## [DIRECTIONS FOR THIS TASK]
Everything from the line containing "Column: mmc4.xlsx-AC004941_1-Prediction_catRAPID" through the line containing "Caption: Supplementary data 4" in the listing below should be copied exactly, and nothing more.

## [MATERIAL SHOWN]

Source: Rummagene, which extracts columns of genes from supplementary tables. Genes are given as human symbols even where the study used another organism, and not in the table's order.

Genes (17): BCCIP BUB1B CDK2 CEP55 DMC1 EMSY ERCC5 FANCD2 FANCG HMG20B HSF2BP PALB2 PLK1 RAD51 SEM1 SYCP3 USP21
Column: genes-12-01229.nxml--Protein
Caption: have been reported with potential functions including DNA repair, fork stability, and cell-cycle control (**Table 1**)  BRCA2 binding partners and their cellular functionsRAD51DMC1PALB2EMSYDSS1MEILB2SYCP3FANCD2FANCGXPGBCCIPPol ηCDK2PLK1USP21BRAF35p/CAFBUBR1Filamin ACEP55Nonmuscle myosin IIC (NM-IIC)p53

Paper: PMC8394001
Paper: PMC9515693
Gene lists read by software from the paper's tables and supplementary files (Rummagene). Names were converted to human gene symbols, whatever the organism studied; row order is not kept.

Column: ijmsv19p1615.nxml--Characteristics
Caption: a dendrogram of the candidate genes by the agglomerative clustering results. Accordingly, BRD2, BRD3, BRD**4**  RNA-seq expression of candidate genes involved in gene cluster 2 (n=177)Low-risk, n = 144GC2 included genesDNMT3ADNMT3BEHMT2EZH2HDAC1HDAC2HDAC3HDAC7KAT2AKDM1AKDM3AKDM4AKDM4BKDM5DMYST1SETD8SETDB1SIRT2SUV39H1SUV39H2SUV420H2TET3
Genes (22): DNMT3A, DNMT3B, EHMT2, EZH2, HDAC1, HDAC2, HDAC3, HDAC7, KAT2A, KAT8, KDM1A, KDM3A, KDM4A, KDM4B, KDM5D, KMT5A, KMT5C, SETDB1, SIRT2, SUV39H1, SUV39H2, TET3
Column: mmc4.xlsx-AC004941_1-Prediction_catRAPID
Caption: Supplementary data 4
Genes (492): STAG3 ARAP3 ZNF518A OSCAR HECW2 DHX29 ADGRL1 CARD14 SLC4A1AP ATP10A SYNM DNMT1 ADCY10 UGGT1 FANCD2 PLCH2 TESK2 MYOM2 EIF4G1 CEP162 EHBP1L1 PLEKHD1 MAGI1 SCAF11 KIF21B TNR GRIN2B AQR CYB5R5 SYNJ2 CECR2 POLR1A MAP3K1 PHF23 RRBP1 SETD5 MROH2A TRO RB1CC1 LAMC3 ABCC10 NACAD NEFL KANK1 HRC ROCK2 KDM5D RAPGEF2 ABCA5 MPHOSPH9 DNAJC5B SUGP2 SYCP2 CTTNBP2 MROH2B CCDC144A CHD1 AFAP1 RANGAP1 CNGB1 IFT140 LRRC9 CCDC141 FBLN1 PRG4 POGK KNSTRN NUP155 ANKRD30A IQGAP2 PPP1R15A MYOM3 ADGRB3 TMC1 HNRNPUL2 SOX12 NOS1 CLIP1 CC2D2A CROCC2 TIMELESS PTPN23 ANKRD30B NCAPD3 JPH4 MAPKBP1 MAST1 CDCA8 LTK ADGRL2 FHOD3 SCAF1 GOLGA3 CABP2 AKNA CFAP65 NLRP13 CARD11 NPM1 ZNF777 UNC13B WASHC2C ADGB TNNT2 BIVM-ERCC5 ITGAE MYBBP1A ABCC5 ATP10B SRPK2 USP47 SPATA31E1 YTHDC1 ATP7A MBD5 CUL7 MINK1 KIF15 MRC2 CCDC184 MTUS2 ZFYVE16 POGZ MAGI2 BAZ1B ABCA9 RIMBP3C PLEKHG5 CDK13 ASXL2 SCAPER RPRD2 IRX6 PIK3C2G ROCK1 GLI2 DISP1 ST20-MTHFS DROSHA CCDC7 TDRD9 DIP2B CUX1 PBRM1 THOC2 KDM5C VGF WASHC2A TRPM2 GTF3C3 PHLDB1 TSPY4 ARHGAP5 DUOX2 MADD TSPY10 BICRA BCL11A CADPS ARHGEF5 ERCC6 GEMIN5 PABPN1 DCAF1 FAM9B DCAF11 RIMS2 PLA2R1 UTP25 AEBP2 ZMYM4 ERICH3 CEBPA SLC26A8 URB2 MLEC FBLN2 TIAM1 CCNB3 STK26 CFTR TRAK1 ABCA10 ARHGAP31 SUPT16H CDC42BPA ADAMTS8 PPP2R1A TOP2A FMN1 HNRNPM DEPDC5 PTPRK RNF17 ERBIN NBPF1 UACA SUPT6H CFDP1 CPAP FHAD1 APLP2 ANKRD50 HSPA5 MYO15B NUP153 SMARCA4 CCDC180 IQGAP3 SAFB2 PANK3 TMF1 IDI1 BCORL1 CFAP43 CLTC MTCL2 SHOC1 CDC42BPB GGT6 MYO5B ARHGEF11 IGF1R VPS8 PREX2 SLC52A1 KIF14 TUT7 SYNJ1 ERCC6L2 ARID4B NCKAP5L DIPK1C TCOF1 PEG3 RAD54L2 EIF4G3 MORC1 KDM5A KDM5B SENP3 CHIC1 L3MBTL2 NISCH SALL2 CSRNP3 KIF21A RICTOR YEATS2 RIMBP3B SLC12A5 ABCC8 NUTM2F GRWD1 SPAG9 ARAP1 SMARCA2 MYT1L PLB1 UBTF FAM9A NEXMIF P3H3 PLPPR3 ZNF142 ADGRF5 NUTM2D CARMIL1 CHMP7 CHIC2 TET3 DRC8 POLA1 DIP2C NCOA2 MROH1 KCNH8 TTBK1 ARHGEF12 SKIC3 TMEM132E NBPF8 KIF3B GPRASP1 DISP3 AMER1 ARHGAP35 EIF3A LRRIQ1 PCF11 UNC13A CD109 CCDC88B SAMD9L PRDM15 SCRIB NEURL4 WRN ARHGEF40 FRMPD1 KIF7 STAC3 CENPB PNISR NEUROD2 KIF13A PLXNC1 ZNF326 SPHKAP KIAA0586 PIK3C2B DAPK1 CABP1 PPP6R1 NES TRPM1 HMGXB3 AGL FYCO1 KANK4 MAP3K4 EIF2AK4 GRIN2A PKD2 ATAD2B NPAT UGGT2 FGD5 PLEKHH2 MLH3 SIN3A RALBP1 DENND4B ATP1B4 FOXD1 TARBP1 CLASP1 MYO5C ESF1 HIRIP3 ADAMTS12 SUPT5H DHX57 RALGAPB PREX1 CCER1 LMTK2 EEA1 GGNBP2 PDS5B ITSN2 GPATCH8 TRAPPC8 PPM1G ABCA8 BLTP3B ADRA2B SHROOM2 CFAP70 ZC3H13 CLSPN ARID3C SHANK2 ABCC2 FAM50A NEUROD1 CARMIL2 COL17A1 SIGLEC1 EVC2 CAMSAP1 PTPRT BAZ1A TRIM41 ABCC3 TSPOAP1 DCAF8L2 GCC2 FAM135A DDX10 FGD6 TEX14 TRH ABCC9 KIF27 KDM6B ABCC1 ZEB1 NAIP EHMT2 ABCA6 MIER1 PZP RAPGEF3 TONSL DNMBP FANCA HFM1 TXNDC2 KATNIP MYT1 KTN1 PRX RGL3 TOPBP1 A2M CEP152 KDM2A RIMBP3 WAPL CLTCL1 EIF4G2 PLEKHH1 HECW1 CEP170 EPRS1 CC2D1B TNIK CDK19 ACIN1 ZNF608 CCER2 ZMYM3 FBXO31 FKBP8 MIA2 PELP1 WIZ EFCAB5 MAGI3 RSF1 CASKIN1 ZFTA NEO1 CCDC146 INO80 WDR7 RSPH4A PCGF6 BTBD8 POLR3GL BLTP3A NCOA1 GAPVD1 CHGA RPGRIP1L PRAG1 KCNA4 EFCAB6 ZNF644 CAMSAP2 TUT4 WDR43 PPARGC1B ZNF316 VWDE CDK11A RBM33 RAPGEF6 PER1 WDR62 RERE NUP160 PPRC1 TOP2B WDR97 MRS2 CNTLN SAMD9 PRKRIP1 CEP164 RAB3GAP2 CFAP74 SLC24A1 SHROOM4 CCDC18 ADAMTSL3 PRAM1 HNRNPU ANP32E TRIM26 TRIM52 PRDM2 SNAPC4 BCAN PTPRG KIDINS220 DNAJC5 C14orf93 KIF1B CUX2 RUSC2
Paper: PMC5779007
Gene lists read by software from the paper's tables and supplementary files (Rummagene). Names were converted to human gene symbols, whatever the organism studied; row order is not kept.

Column: JAH3-6-e006798.nxml--Upstream_Regulators
Caption: LOX,11 SRPX2 12, adipogenesis (ANGPTL4,13 HILPDA,14 LOX 15), and epithelial‐mesenchymal transition (FCGBP,16 LOX,17 SRPX2 1**8**)  Results of the Ingenuity Upstream Regulator Analysis of Both Array Data SetsNUPR1HIF‐1αTRIM24VEGFHGF5‐N‐Ethylcarboxamido adenosineProstaglandin E2SOCS1SCARB1ACKR2MiboleroneTGFB1PTGER4DeferoxamineAspirinHDAC4DNase2DexamethasoneCTLA4ERN1TGFB2STARPrednisoloneTriamcinolone acetonide5‐AzacytidineSodium arseniteFOSBPhosphateNelfinavirHDL
Genes (16): HGF, TGFB2, TRIM24, SCARB1, PTGER4, ACKR2, TGFB1, FOSB, STAR, HDAC4, HSD11B1, SOCS1, CTLA4, VEGFA, ERN1, NUPR1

## [ANSWER FOR THIS EXERCISE]
Column: mmc4.xlsx-AC004941_1-Prediction_catRAPID
Caption: Supplementary data 4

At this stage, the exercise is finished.